While SLMs may be useful for smaller generative AI applications or edge AI deployments, there is another field where they have great potential. Agentic AI, the latest iteration of generative AI, uses multiple agents trained to fulfill specific tasks in order to produce results. The aim here is to create and support a process from beginning to end with multiple, specialized agents. Whereas LLM services can be useful for responding generically to queries and interacting with users, agentic AI takes advantage of specialized SLMs to provide more targeted responses that support different steps in an end-to-end process.
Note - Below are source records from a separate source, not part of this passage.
146. Lysophospholipase L1 (2-acylglycerophosphoglycerol, n-C18:1), EC 3.1.1.5
   1-Acyl-sn-glycero-3-phosphoglycerol (n-C18:1) + H2O -> Glycerophosphoglycerol + H+ + octadecenoate (n-C18:1)  (cytosol)
   Genes: ERR1022344.contigs.RAST.CDS.1428

147. Lysophospholipase L2 (2-acylglycerophosphotidate, n-C12:0), EC 3.1.1.5
   2-dodecanoyl-sn-glycerol 3-phosphate + H2O -> laurate + Glycerol 3-phosphate + 2 H+  (cytosol)
   Genes: ERR1022344.contigs.RAST.CDS.1428

148. Lysophospholipase L2 (2-acylglycerophosphotidate, n-C14:0), EC 3.1.1.5
   2-tetradecanoyl-sn-glycerol 3-phosphate + H2O -> Glycerol 3-phosphate + 2 H+ + tetradecanoate (n-C14:0)  (cytosol)
   Genes: ERR1022344.contigs.RAST.CDS.1428

149. Lysophospholipase L2 (2-acylglycerophosphotidate, n-C14:1), EC 3.1.1.5
   2-tetradec-7-enoyl-sn-glycerol 3-phosphate + H2O -> Glycerol 3-phosphate + 2 H+ + tetradecenoate (n-C14:1)  (cytosol)
   Genes: ERR1022344.contigs.RAST.CDS.1428

150. Lysophospholipase L2 (2-acylglycerophosphotidate, n-C16:0), EC 3.1.1.5
   2-hexadecanoyl-sn-glycerol 3-phosphate + H2O -> Glycerol 3-phosphate + 2 H+ + Hexadecanoate (n-C16:0)  (cytosol)
   Genes: ERR1022344.contigs.RAST.CDS.1428

151. Lysophospholipase L2 (2-acylglycerophosphotidate, n-C16:1), EC 3.1.1.5
   2-hexadec-9-enoyl-sn-glycerol 3-phosphate + H2O -> Glycerol 3-phosphate + 2 H+ + Hexadecenoate (n-C16:1)  (cytosol)
   Genes: ERR1022344.contigs.RAST.CDS.1428

152. Lysophospholipase L2 (2-acylglycerophosphotidate, n-C18:0), EC 3.1.1.5
   2-octadecanoyl-sn-glycerol 3-phosphate + H2O -> Glycerol 3-phosphate + 2 H+ + octadecanoate (n-C18:0)  (cytosol)
   Genes: ERR1022344.contigs.RAST.CDS.1428

153. Lysophospholipase L2 (2-acylglycerophosphotidate, n-C18:1), EC 3.1.1.5
   2-octadec-11-enoyl-sn-glycerol 3-phosphate + H2O -> Glycerol 3-phosphate + 2 H+ + octadecenoate (n-C18:1)  (cytosol)
   Genes: ERR1022344.contigs.RAST.CDS.1428

154. Lysophospholipase L2 (2-acylglycerophosphoethanolamine, n-C12:0), EC 3.1.1.5
   2-Acyl-sn-glycero-3-phosphoethanolamine (n-C12:0) + H2O -> laurate + sn-Glycero-3-phosphoethanolamine + H+  (cytosol)
   Genes: ERR1022344.contigs.RAST.CDS.1428

155. Lysophospholipase L2 (2-acylglycerophosphoethanolamine, n-C14:0), EC 3.1.1.5
   2-Acyl-sn-glycero-3-phosphoethanolamine (n-C14:0) + H2O -> sn-Glycero-3-phosphoethanolamine + H+ + tetradecanoate (n-C14:0)  (cytosol)
   Genes: ERR1022344.contigs.RAST.CDS.1428

156. Lysophospholipase L2 (2-acylglycerophosphoethanolamine, n-C14:1), EC 3.1.1.5
   2-Acyl-sn-glycero-3-phosphoethanolamine (n-C14:1) + H2O -> sn-Glycero-3-phosphoethanolamine + H+ + tetradecenoate (n-C14:1)  (cytosol)
   Genes: ERR1022344.contigs.RAST.CDS.1428

157. Lysophospholipase L2 (2-acylglycerophosphoethanolamine, n-C16:0), EC 3.1.1.5
   2-Acyl-sn-glycero-3-phosphoethanolamine (n-C16:0) + H2O -> sn-Glycero-3-phosphoethanolamine + H+ + Hexadecanoate (n-C16:0)  (cytosol)
   Genes: ERR1022344.contigs.RAST.CDS.1428

158. Lysophospholipase L2 (2-acylglycerophosphoethanolamine, n-C16:1), EC 3.1.1.5
   2-Acyl-sn-glycero-3-phosphoethanolamine (n-C16:1) + H2O -> sn-Glycero-3-phosphoethanolamine + H+ + Hexadecenoate (n-C16:1)  (cytosol)
   Genes: ERR1022344.contigs.RAST.CDS.1428

159. Lysophospholipase L2 (2-acylglycerophosphoethanolamine, n-C18:0), EC 3.1.1.5
   2-Acyl-sn-glycero-3-phosphoethanolamine (n-C18:0) + H2O -> sn-Glycero-3-phosphoethanolamine + H+ + octadecanoate (n-C18:0)  (cytosol)
   Genes: ERR1022344.contigs.RAST.CDS.1428

160. Lysophospholipase L2 (2-acylglycerophosphoethanolamine, n-C18:1), EC 3.1.1.5
   2-Acyl-sn-glycero-3-phosphoethanolamine (n-C18:1) + H2O -> sn-Glycero-3-phosphoethanolamine + H+ + octadecenoate (n-C18:1)  (cytosol)
   Genes: ERR1022344.contigs.RAST.CDS.1428

161. Lysophospholipase L2 (2-acylglycerophosphoglycerol, n-C12:0), EC 3.1.1.5
   2-Acyl-sn-glycero-3-phosphoglycerol (n-C12:0) + H2O -> laurate + Glycerophosphoglycerol + H+  (cytosol)
   Genes: ERR1022344.contigs.RAST.CDS.1428

162. Lysophospholipase L2 (2-acylglycerophosphoglycerol, n-C14:0), EC 3.1.1.5
   2-Acyl-sn-glycero-3-phosphoglycerol (n-C14:0) + H2O -> Glycerophosphoglycerol + H+ + tetradecanoate (n-C14:0)  (cytosol)
   Genes: ERR1022344.contigs.RAST.CDS.1428

163. Lysophospholipase L2 (2-acylglycerophosphoglycerol, n-C14:1), EC 3.1.1.5
   2-Acyl-sn-glycero-3-phosphoglycerol (n-C14:1) + H2O -> Glycerophosphoglycerol + H+ + tetradecenoate (n-C14:1)  (cytosol)
   Genes: ERR1022344.contigs.RAST.CDS.1428

164. Lysophospholipase L2 (2-acylglycerophosphoglycerol, n-C16:0), EC 3.1.1.5
   2-Acyl-sn-glycero-3-phosphoglycerol (n-C16:0) + H2O -> Glycerophosphoglycerol + H+ + Hexadecanoate (n-C16:0)  (cytosol)
   Genes: ERR1022344.contigs.RAST.CDS.1428

165. Lysophospholipase L2 (2-acylglycerophosphoglycerol, n-C16:1), EC 3.1.1.5
   2-Acyl-sn-glycero-3-phosphoglycerol (n-C16:1) + H2O -> Glycerophosphoglycerol + H+ + Hexadecenoate (n-C16:1)  (cytosol)
   Genes: ERR1022344.contigs.RAST.CDS.1428

166. Lysophospholipase L2 (2-acylglycerophosphoglycerol, n-C18:0), EC 3.1.1.5
   2-Acyl-sn-glycero-3-phosphoglycerol (n-C18:0) + H2O -> Glycerophosphoglycerol + H+ + octadecanoate (n-C18:0)  (cytosol)
   Genes: ERR1022344.contigs.RAST.CDS.1428

167. Lysophospholipase L2 (2-acylglycerophosphoglycerol, n-C18:1), EC 3.1.1.5
   2-Acyl-sn-glycero-3-phosphoglycerol (n-C18:1) + H2O -> Glycerophosphoglycerol + H+ + octadecenoate (n-C18:1)  (cytosol)
   Genes: ERR1022344.contigs.RAST.CDS.1428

With different autonomous agents involved at different steps, SLMs can play an important role in how you design agentic systems. The reason for this is that multi-agent applications can use a lot more resources than stand-alone AI applications to reach their end result. A generative AI application will use a certain number of tokens to process a response, e.g. for embedding requests into vectors. Tokens correspond to the number of words used in prompts, with longer and more complex prompts consuming more tokens.
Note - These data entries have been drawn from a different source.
One subsystem of ecModel_batch (SysBioChalmers/EnzymeConstrained_humanModels), a genome-scale metabolic model of Homo sapiens: 933 reactions and 58 genes (part 6 of 6).

reaction | equation | compartment | EC | gene rule | PMID
Fatty Acid Beta Oxidation (C9->C7), Mitochondrial (No1) | CoA [mitochondria] + FAD [mitochondria] + H2O [mitochondria] + NAD+ [mitochondria] + Nonanoyl Coenzyme A [mitochondria] + 1.5288e-07 prot_P11310 [extracellular] + 1.5288e-07 prot_P30084 [extracellular] + 1.5288e-07 prot_Q16836 [extracellular] + 1.5288e-07 prot_P42765 [extracellular] -> acetyl-CoA [mitochondria] + FADH2 [mitochondria] + H+ [mitochondria] + NADH [mitochondria] + Heptanoyl Coenzyme A [mitochondria] | several | - | ACADM and ECHS1 and HADH and ACAA2 | -
Fatty Acid Beta Oxidation (C7->C5), Mitochondrial (No1) | CoA [mitochondria] + FAD [mitochondria] + H2O [mitochondria] + NAD+ [mitochondria] + Heptanoyl Coenzyme A [mitochondria] + 1.5288e-07 prot_P11310 [extracellular] + 1.5288e-07 prot_P30084 [extracellular] + 1.5288e-07 prot_Q16836 [extracellular] + 1.5288e-07 prot_P42765 [extracellular] -> acetyl-CoA [mitochondria] + FADH2 [mitochondria] + H+ [mitochondria] + NADH [mitochondria] + Pentanoyl Coenzyme A [mitochondria] | several | - | ACADM and ECHS1 and HADH and ACAA2 | -
Fatty Acid Beta Oxidation (C5->C3), Mitochondrial (No1) | CoA [mitochondria] + FAD [mitochondria] + H2O [mitochondria] + NAD+ [mitochondria] + Pentanoyl Coenzyme A [mitochondria] + 1.5288e-07 prot_P16219 [extracellular] + 1.5288e-07 prot_P30084 [extracellular] + 1.5288e-07 prot_Q16836 [extracellular] + 1.5288e-07 prot_P42765 [extracellular] -> acetyl-CoA [mitochondria] + FADH2 [mitochondria] + H+ [mitochondria] + NADH [mitochondria] + propanoyl-CoA [mitochondria] | several | - | ACADS and ECHS1 and HADH and ACAA2 | -
Fatty Acid Beta Oxidation (C18:2->C16:2), Mitochondrial (No1) | CoA [mitochondria] + FAD [mitochondria] + H2O [mitochondria] + linoleoyl-CoA [mitochondria] + NAD+ [mitochondria] + 6.825e-06 prot_P49748 [extracellular] + 6.825e-06 prot_P40939 [extracellular] + 6.825e-06 prot_P55084 [extracellular] -> acetyl-CoA [mitochondria] + FADH2 [mitochondria] + H+ [mitochondria] + NADH [mitochondria] + 7,10-Hexadecadienoyl Coenzyme A [mitochondria] | several | - | ACADVL and HADHA and HADHB | -
Fatty Acid Beta Oxidation (C16:2->C14:2), Mitochondrial (No1) | CoA [mitochondria] + FAD [mitochondria] + H2O [mitochondria] + NAD+ [mitochondria] + 7,10-Hexadecadienoyl Coenzyme A [mitochondria] + 6.825e-06 prot_P49748 [extracellular] + 6.825e-06 prot_P40939 [extracellular] + 6.825e-06 prot_P55084 [extracellular] -> acetyl-CoA [mitochondria] + FADH2 [mitochondria] + H+ [mitochondria] + NADH [mitochondria] + 5,8-Tetradecadienoyl Coenzyme A [mitochondria] | several | - | ACADVL and HADHA and HADHB | -
Fatty Acid Beta Oxidation (C18:2->C18:2Oh), Mitochondrial (No1) | FAD [mitochondria] + H2O [mitochondria] + linoleoyl-CoA [mitochondria] + 2.3837e-06 prot_P49748 [extracellular] + 2.3837e-06 prot_P40939 [extracellular] -> FADH2 [mitochondria] + 3-Hydroxyoctadecadienoyl Coenzyme A [mitochondria] | several | - | ACADVL and HADHA | -
Fatty Acid Beta Oxidation (C22:5->C22:6), Mitochondrial (No1) | (4Z,7Z,10Z,13Z,16Z)-docosapentaenoyl-CoA [mitochondria] + FAD [mitochondria] + 6.825e-06 prot_P49748 [extracellular] -> FADH2 [mitochondria] + 2,4,7,10,13,16-Docosahexenoyl Coenzyme A [mitochondria] | several | - | ACADVL | -
Fatty Acid Beta Oxidation (C22:6->C22:5), Mitochondrial (No1) | H+ [mitochondria] + NADPH [mitochondria] + 2,4,7,10,13,16-Docosahexenoyl Coenzyme A [mitochondria] + 2.924e-05 prot_Q16698 [extracellular] -> NADP+ [mitochondria] + 3,7,10,13,16-Docosapentenoyl Coenzyme A [mitochondria] | several | - | DECR1 | -
Isomerization (C22:5), Mitochondrial (No1) | 3,7,10,13,16-Docosapentenoyl Coenzyme A [mitochondria] + 1.0175e-05 prot_P42126 [extracellular] -> 2,7,10,13,16-Docosapentenoyl Coenzyme A [mitochondria] | several | - | ECI1 | -
Fatty Acid Beta Oxidation (C22:5->C20:4), Mitochondrial (No1) | CoA [mitochondria] + H2O [mitochondria] + NAD+ [mitochondria] + 2,7,10,13,16-Docosapentenoyl Coenzyme A [mitochondria] + 1.8769e-05 prot_P40939 [extracellular] + 1.8769e-05 prot_P55084 [extracellular] -> acetyl-CoA [mitochondria] + H+ [mitochondria] + NADH [mitochondria] + 5,8,11,14-Eicosatetraenoyl Coenzyme A [mitochondria] | several | - | HADHA and HADHB | -
Fatty Acid Beta Oxidation (C20:4->C18:4), Mitochondrial (No1) | CoA [mitochondria] + FAD [mitochondria] + H2O [mitochondria] + NAD+ [mitochondria] + 5,8,11,14-Eicosatetraenoyl Coenzyme A [mitochondria] + 6.825e-06 prot_P49748 [extracellular] + 6.825e-06 prot_P40939 [extracellular] + 6.825e-06 prot_P55084 [extracellular] -> acetyl-CoA [mitochondria] + FADH2 [mitochondria] + H+ [mitochondria] + NADH [mitochondria] + 3,6,9,12-Octadecatetraenoyl Coenzyme A [mitochondria] | several | - | ACADVL and HADHA and HADHB | -
Isomerization of (C18:4), Mitochondrial (No1) | 3,6,9,12-Octadecatetraenoyl Coenzyme A [mitochondria] + 1.0175e-05 prot_P42126 [extracellular] -> 2,6,9,12-Octadecatetraenoyl Coenzyme A [mitochondria] | several | - | ECI1 | -
Fatty Acid Beta Oxidation (C18:4->C16:3), Mitochondrial (No1) | CoA [mitochondria] + H2O [mitochondria] + NAD+ [mitochondria] + 2,6,9,12-Octadecatetraenoyl Coenzyme A [mitochondria] + 1.8769e-05 prot_P40939 [extracellular] + 1.8769e-05 prot_P55084 [extracellular] -> acetyl-CoA [mitochondria] + H+ [mitochondria] + NADH [mitochondria] + 4,7,10-Hexadecatrienoyl Coenzyme A [mitochondria] | several | - | HADHA and HADHB | -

Each component in an application will consume tokens to respond to a request. Depending on the number of agents and steps within a process, the number of tokens will be significantly higher for agentic AI, as each agent will create a response that consumes tokens, then pass that on to the next step (in turn consuming tokens) to create the next response (consuming tokens again), before the final response is created and sent back to the user. Capgemini estimates that, for a service carrying out one request per minute in response to one sensor event, a single-agent service would cost around $0.41 per day, while a multi-agent system would cost around $10.54 — approximately 26 times more expensive.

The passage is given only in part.